In the late or severe stages, more care is required. A person with Alzheimer’s may not recognize family and possibly may not recognize themselves, they may stop talking, lose control of their bowel and bladder and require care for all ADL’s. This is typically when someone required nursing home level of care.
LATE is a newly discovered dementia that mimics Alzheimer’s. LATE, which stands for lambic-predominant age-related TDP-43 encephalopathy, is believed to account for up to 17% of those currently diagnosed with dementia.
Some people who have passed away from suspected Alzheimer’s do not show signs of Alzheimer’s in the autopsied brain after death. That means that although their symptoms during life looked like Alzheimer’s, their brain after death is showing they did not have the plaques and tangles associated with Alzheimer’s. This is when the determination of LATE dementia is made.
At this point in time it isn’t really concerning that people may be misdiagnosed because the medications for dementia target the symptoms of the disease, the medications are not curing or reversing the disease process. LATE does account for a relatively large percentage of dementia diagnosis and it is a new discovery so it will be important for researchers to determine the biomarkers for LATE as new drugs aimed at prevention and cure are being developed.
Normal Aging Vs. Dementia – What is the difference?
Dementia is not a normal part of the aging process. Nearly half of the people over the age of 65 experience some memory loss. If the loss is not caused by a medical condition it is considered to be an age associated memory loss. Again, dementia is a disease and is not considered to be a form of normal age related memory loss.
The table below shows some ways in which you can tell the difference between age associated memory loss and dementia.

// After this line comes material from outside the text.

Paper: PMC8820740
Gene lists read by software from the paper's tables and supplementary files (Rummagene). Names were converted to human gene symbols, whatever the organism studied; row order is not kept.

Column: elife-71892-supp1.xlsx-Table_S9_FM1-3_clusters-GeneName_human
Caption: enriched in CA1 neuropil TRAP over cell bodies TRAP; 1211 mRNAs; Figure 1B, see **Supplementary file 1A and B**  Tables used in this study.(A) Dendrite-present mRNAs results of DESeq2 analysis. ‘Neuropil_vs_CB’ indicates results of CA1 neuropil/CA1 cell bodies TRAP comparison, ‘TRAP_vs_RNAseq’ indicates results of CA1 neuropil TRAP/CA1 neuropil RNAseq comparison. ‘CrePos_vs_CreNeg’ indicates results of Camk2a-Cre-positive CA1 neuropil TRAP/Camk2a-Cre-negative CA1 neuropil TRAP comparison. (B) Dendrite-enriched mRNAs results of DESeq2 analysis. ‘Neuropil_vs_CB’ indicates results of CA1 neuropil/CA1 cell bodies TRAP comparison, ‘TRAP_vs_RNAseq’ indicates results of CA1 neuropil TRAP/CA1 neuropil RNAseq comparison. ‘CrePos_vs_CreNeg’ indicates results of Camk2a-Cre-positive CA1 neuropil TRAP/Camk2a-Cre-negative CA1 neuropil TRAP comparison. (C) RNAscope probes used in this study. (D) DEXSeq analysis of differentially localized 3′UTR isoforms. Results of DEXSeq analysis comparing 3′UTR expression in CA1 neuropil and cell bodies TRAP is shown. APA event types are indicated (APA type), and the relative location (UTR type) of the 3′UTR-APA UTRs is indicated. Genomic coordinates for mm10 are given. (E) rMATs analysis of differentially localized AS events. Results of rMATs analysis comparing alternative splice events from CA1 neuropil vs. cell bodies TRAP. Results are organized by event type, and coordinates of the exons involved in the splice event are given. (F) RNABP KO data used for splicing analysis. Description of RNA-seq data used for analysis of RNABP KO data in mouse brain. (G) Compartment-specific FMRP-CLIP scores. All CA1-expressing genes with detectable FMRP binding in the CA1 cell bodies and dendrites were assigned a compartment-specific FMRP-CLIP score. (H) dendritic FMRP targets. (I) FMRP target functional clusters. Whole-cell FMRP targets were divided into functional clusters by the HumanBase software. Three clusters had >100 genes. The gene names for those clusters are shown here. (J) ASD SFARI genes functional clusters. Potential ASD genes (from SFARI) were divided into functional clusters by the HumanBase software. Four clusters had >100 genes. The gene names for those clusters are shown here. (K) DESeq2 analysis for FMRP KO vs. WT TRAP. Results of DESeq2 analysis. ‘Localization’ indicates results of CA1 neuropil/CA1 cell bodies TRAP, FMRP KO/WT comparison, ‘CB_only’ indicates results of CA1 cell bodies TRAP only, FMRP KO/WT. ‘Neuropil_only’ indicates results of CA1 neuropil TRAP only, FMRP KO/WT comparison
Genes (976): ARID5B, FMNL2, DNM1, MAGI2, AKAP9, PTPRD, UGP2, MAPK8IP1, USP32, ENTPD4, USP34, SETX, SLC39A10, PLEC, SEMA6A, CLIC4, PIP5K1C, PRRC2C, WDR7, PCSK1N, KIF5A, ATF2, WDR26, CYLD, SATB1, LMTK1, BRINP1, PPP1R9B, EFR3A, NRXN2, RAB6B, CTNND2, CNOT1, KIFC2, NDRG2, ITSN1, ULK2, AGO2, CEP350, EEIG1, DGKZ, SNPH, TTBK1, NBEA, SETD2, ZMYM2, MICAL3, CRTC1, SMG1, WNK2, TRO, HMGXB3, GNB1, SCN8A, MGA, CDK16, ARHGEF2, KIDINS220, CSNK1G2, MAPKBP1, TMF1, RB1CC1, NOVA2, NFIX, PTPRJ, TAOK1, DOC2B, BTAF1, TMEM151B, CAND1, SLC4A3, PNPLA8, TBC1D16, MARF1, CACNA1C, AGAP3, DMTF1, PIK3CB, PACS2, CKAP5, MYO18A, PPP4R4, CACNA1E, TMEM94, UBE3A, LNPEP, SEC24B, UBA6, ATRNL1, LARP1, TPGS2, QRICH1, CSNK1E, PCM1, SHANK2, EWSR1, RANBP2, ASAP1, SSBP2, OLFM1, KIF5B, PCDH17, HMBOX1, RNF157, SMURF2, AP2A2, PPP6R1, KIF2A, ABCA2, LMTK2, ZFHX2, PPP2R5C, WDFY3, KIF5C, SMARCA4, TENM4, TLK1, IGIP, MAPK8IP3, HDAC4, NCKAP1, TRRAP, ANAPC5, GTF3C2, SON, SLC4A4, CHD8, MYO7A, CHD5, CDK14, DAGLA, AGO3, PAK4, GABRA4, WWC1, DST, SEC23A, PDZD2, EIF4G1, ATP13A3, TAF4B, CSE1L, ATN1, QSER1, THRA, POM121C, RAB11FIP3, B3GAT1, RASA1, PIK3CA, PXK, GABBR1, APOD, PIGQ, PCDH11Y, SYNPO, USP27X, PTPRS, ZHX3, CSNK2A3, ATXN2, DLG4, CAMSAP2, VPS13B, CDC42BPB, CAMK2B, NEDD4, ZMIZ1, INPP5A, TTC3, GBF1, RALGPS1, MYO10, MYT1L, MGLL, STRN4, PKP4, MAP4, ATRX, RALGAPA1, MED13, IGSF11, FRY, NRXN3, UBR1, ARHGAP35, AKAP6, ELK4, PTGDS, TNRC6B, DPY19L1, KAT7, TRAPPC10, PTPRT, SEC14L1, PRICKLE2, NR4A3, PRKCE, PLP1, VPS13D, EXTL3, TPTEP2-CSNK1E, BTBD1, ZEB2, ITPR2, SLITRK5, TRIM2, VPS54, SIPA1L3, RIPOR1, RAB11B, KANSL1, WHRN, SBF2, ANKIB1, DIO2, RYR2, NLGN3, DMXL2, MARK2, PICALM, ADARB1, TSHZ3, BTBD3, KCND2, CLIP3, SYMPK, DNAJC6, VPS13A, HECTD1, SCAF1, RNF10, CACNA1B, PTCH1, ADGRL1, USP6NL, RASGRF1, SREBF2, CYFIP2, RICTOR, ABHD8, CDC42BPA, KCNA1, PIP5K1B, CABIN1, HYCC2, KMT2D, LRRC8D, RABL6, RTN2, CDC73, SRGAP2C, GSK3B, LRCH3, ATG2B, CDC27, ARHGAP44, BRINP2, KMT2C, PLEKHB1, NOS1, RAPGEF2, PPP1R9A, ARFGEF1, R3HDM4, C2CD3, PPP3CA, ARHGAP21, OGFRL1, UBE4A, SOBP, COBL, PITPNM1, NLGN1, TRIM37, SORBS2, CSDE1, MGAT4B, FBRSL1, PPP4R3B, SEC16A, EPB41, FLNA, EPC2, AFF3, NLK, MACF1, AP2B1, UBL3, LTN1, CNKSR2, IPO9, HIVEP3, PRKCZ, MAP4K3, WSB2, MAPK1, DMD, KCNH7, PDS5B, GRIN2B, SEC24A, PANX2, SORBS1, FRMPD4, GUCY1A2, HOMER1, CACNB3, PDZD8, PEAK1, RIMS1, MAST2, NRSN1, SPTAN1, CHN2, SACS, DENND4A, MBD5, PCDHAC2, SLITRK3, CHST8, HTT, MAP3K7, TRIM33, SGIP1, FXR2, SLC30A9, FBXL5, DNAJC13, FAM171B, NUFIP2, EIF3F, RPS2, UBE3C, CLTC, MVB12B, EPN1, CCNI, KNDC1, USP22, FHIP1B, PLEKHA3, PEG10, TRAK2, RNF11, RC3H2, XPOT, FCHO1, CASKIN1, NCOR2, SNAP91, CLCN3, RUSC2, NOMO2, WNK1, RAPH1, NUP153, LGI2, ANAPC1, CCDC88A, MAP3K10, ABI1, ZHX1, USP15, IQSEC3, FAT3, PLXNA1, EIF4G3, KIF21B, NOMO1, MYCBP2, SCMH1, NFAT5, CAMTA1, PLEKHA5, TESK1, NEURL4, NIPBL, SNX5, SPTBN1, AGAP2, ZEB1, GID4, RHOBTB2, WASF1, MSL2, SLC1A2, NDST4, DYNC1H1, SEMA6D, LIFR, AKAP10, GRAMD1B, ADCY5, AFF2, SHOC2, DLG1, GPBP1, TOGARAM1, SECISBP2L, ACO2, MID2, OMG, CAMK2N1, ADAR, RPRD2, MED13L, HDAC5, BEGAIN, ANK2, GNAL, STXBP5L, SLC12A6, HERC1, AR, KAT6B, KDM2A, NCDN, NDST3, LRRN2, FAM135A, GIT1, ENPP2, SCAF11, HIVEP2, OCRL, ZMYM4, DIP2C, TCF20, BRSK2, ARHGAP29, DDX6, ADGRB2, WASF3, FBXO11, GNAO1, PIP4K2B, IPO5, ADGRL2, ZER1, UBE4B, CCSER2, DLGAP4, BRAF, DIAPH1, GABRA5, RALGAPB, KCNQ3, YLPM1, TBR1, ZFP91, ARL2BP, KCNB1, USP12, STXBP1, EPB41L1, USP6, ZFYVE9, RPH3A, UBR4, ANKRD17, SPAG9, TMEM131, SEMA7A, LYST, RC3H1, DYRK1A, RALGDS, ASIC2, UBTD2, IGSF9B, TLN1, CELF2, AGTPBP1, RAPGEFL1, GSK3A, EHBP1, GRIK5, CLEC16A, KCNMA1, KRIT1, SMAD2, DPP8, ATAD2B, ATP6V0A1, PPP1R13B, SENP3, UNC79, PRRC2B, ELMO1, MAPK9, UBAP2L, APBA1, SRGAP3, CACNA1A, BSN, SLC17A7, DROSHA, FUS, ZBTB33, RAI1, MADD, C2CD5, CACNB4, UNC80, EPB41L4B, NR2C2, PPP1R37, PPP4R3A, VPS13C, PALM, PPP3CB, RBL2, SPIRE1, USP31, SCRT1, PER3, DMWD, XPO1, USP24, TRIM9, DENND4B, HNRNPUL1, PIK3R1, FAM13C, MAPK8IP2, PEG3, PLXND1, PI4KB, SASH1, PTPN4, SPRED1, PIP4K2A, CDK19, PRRC2A, GRM5, WIZ, IPO13, SLC30A4, EP400, MAPK4, NDST1, SMARCA2, ANKRD12, RIMBP2, EP300, VCPIP1, WDR13, MDGA2, RIMS3, SPTBN2, SUSD4, TCF4, DAPK1, PDE4D, DCAF6, PHF2, LARGE1, SBF1, ADAM12, NEDD4L, CUL9, FBXL3, CDK5R2, RFTN2, ANKRD13C, KAT6A, MEF2C, RFX7, NAV1, EMSY, AGFG1, ARID1A, CUX2, CNIH2, CLOCK, SPEG, ZBTB20, EPS15, TRIO, TULP4, LRRTM2, HECW1, PCNX2, AP1B1, PUM1, KMT2A, LRRC4B, MBD4, XPO7, SUZ12, N4BP1, DSCAML1, DLGAP3, TJP1, DDN, MAZ, ADGRB3, GTF2I, FRS2, PRR12, CASK, UBR5, CAB39, CACNA1I, ASH1L, MAST3, TRIP12, ZMIZ2, R3HDM2, DSCAM, ZBTB18, CEP170B, TNS3, RHOT2, SKI, RB1, NTNG2, ZC3H14, PYGO1, NSMF, TLN2, FAM120A, VWA5B2, MPHOSPH9, GPR158, PTEN, DOCK3, SPTB, PDE4A, ARID2, GATAD1, MPP2, SOS1, APC2, CLASP2, COP1, KIF1B, UBA1, MAP2, MPRIP, EIF4G2, HCFC1, TIAM1, PBX1, EHMT2, BAG6, DZANK1, TBC1D9B, NTRK3, AGAP1, MON2, PHF3, ST3GAL2, ARHGAP20, KCNQ2, PDS5A, CREBBP, AP2A1, PPP2R2B, MAST1, DTX1, PCLO, ERBIN, NCOA6, DICER1, GLUL, LRRC7, CUL3, HERC2, BRSK1, MICAL2, GRIN2A, TMCC2, PGBD5, LRRC8B, ZDHHC8, FOXK2, PIAS2, CENPB, JUND, RNF44, CELSR2, AAK1, SF3B1, AGO1, USO1, PLK2, MINK1, SCN2A, KALRN, ANKRD11, CHD4, PCNX3, CTNNB1, HS6ST3, ROCK2, KLHL29, PRPF8, ARHGEF17, PPFIA3, GRM3, MAP1A, OGT, WAPL, PSME4, NR3C2, SCAP, MTA1, SCN1A, ARHGAP5, SPEN, FAT4, CHD3, TRIM24, IQSEC1, PCDH7, GABRB3, WWP1, RMI1, URAD, ATP2B2, PI4KA, BCR, TAF2, UBR3, DLGAP2, FEM1B, ATP1A3, SHANK1, BCL11A, MANEA, ADGRL3, BICRA, BRD4, FASN, JPH4, VPS37A, TSPOAP1, CAMK2A, B3GALT1, ARHGEF11, ULK1, JMJD1C, TSHZ1, SRCAP, CHST15, SETD3, NCOR1, CDKL5, TTBK2, ARPP21, KMT2E, ABR, SNX13, PIKFYVE, SENP6, JPH3, SRGAP2, STRBP, CLU, PAXIP1, CADPS2, PPP2R3A, ZBTB38, MBP, SGSM2, NOMO3, PDE2A, NLGN2, PNRC1, TCF25, ZCCHC14, SYNJ1, TNK2, XPO6, LRBA, ARAP2, DLC1, RGL1, WWC2, PTPRN2, WAC, LRRC4, TENM3, STK25, PCDH11X, KCNH5, PLEKHM2, SYT7, NR3C1, CST3, UNC5A, BIRC6, ARHGEF7, RIF1, CLASP1, MAP1B, RRAGD, CACNG7, TBL1XR1, DOCK1, CIC, MEF2D, EXT1, PAN3, NAV3, DHX9, CSNK1G3, ADCY8, DMXL1, USP29, FAM91A1, MAPK3, NPAS2, IQSEC2, NISCH, DUSP7, BPTF, PSMB5, SSBP3, CEP170, SRGAP2B, SBNO1, BTBD7, FAM135B, ARHGAP32, PPP2R5B, ADNP, BICRAL, PHACTR1, CBL, SLF1, NPAT, SP3, MYO6, PIK3C2A, GRIK4, FMN2, MEF2A, PIAS1, DIDO1, HUWE1, LATS1, RAPGEF4, NACC1, NRIP1, SGK1, DCLK2, NHSL2, PRKDC, ATXN1, FUT9, ARHGAP39, EVI5, ARMCX1, RASL10B, DZIP1, CDH2, TRPM7, MRAS, ADCY1, WDTC1, TSC2, AKT3, DZIP3, GRK2, RAB11FIP2, MYH10, ATMIN, ATF7IP, POM121, CDK12, MOBP, SYN1, ATM, USP7, SOCS5, ARHGAP23, SAMD4B, FYCO1, TPR, PTBP3, DUSP8, ATXN7L3, ZFR, FOXO1, ZC3H7B, PAPOLA, MFHAS1, HCN1, POLR2M, ARHGAP33, IPO7, RIMS2, MSL1, SRRM2, STAG2, SHC3, CELF4, R3HDM1, FYN, PPARD, UBE3B, EPHA6, TSHZ2, PSD, MTOR, NCOA1, UBQLN2, PHLPP1, RAPGEF1, ASXL3, SOS2, TRPC5, BCL9L, OGDH, HELZ, RTN3, RBM27, PUM2, SRCIN1, TNKS2, AUTS2, TAB2, ZYG11B, ASCC3, DAAM2, LHX2, PDE8B, KIF1A, CAB39L, RTN4, CSNK2A1, VPS35, NWD2, NOVA1, SRC, RTN1, TMEM184C, PTCHD1, TNPO3, SMG7, FOXJ2, ITPR1, TNRC18, BAP1, SIK3, HIPK1, COPA, GSE1, TRAK1, CAMTA2, PBRM1, POLR2A, TPT1, PCDH9, HIVEP1, AKAP11, APC, ICE1, UNC13A, PPP2R5E, CACNA1G, GNAS, AQR, HEATR5B, LRRN3, RUNDC3A, JAK2, REV3L, CLVS1, EEF2, DOCK9, HCN2, PCDH19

Aging is an inevitable part of life. While we do have to get older, we can do everything possible to maintain our physical and mental health throughout the process. Living a healthy lifestyle is the best way to keep your body and brain fit. We know we should exercise our bodies however we should also exercise our brains. Stay intellectually and socially engaged. Learn new things and meet new people. Eat a healthy diet, reduce your stress, get enough sleep, stay organized and keep a routine. These are all important keys to your longevity.
If at any time you do have a serious health concern you should make an appointment with your doctor. As stated earlier though, if it is only you who has concerns about your memory it’s probably not that serious, however if others are also worried about it you may have a more serious issue. Your doctor is your partner in health so always keep them informed with concerns and changes in your health.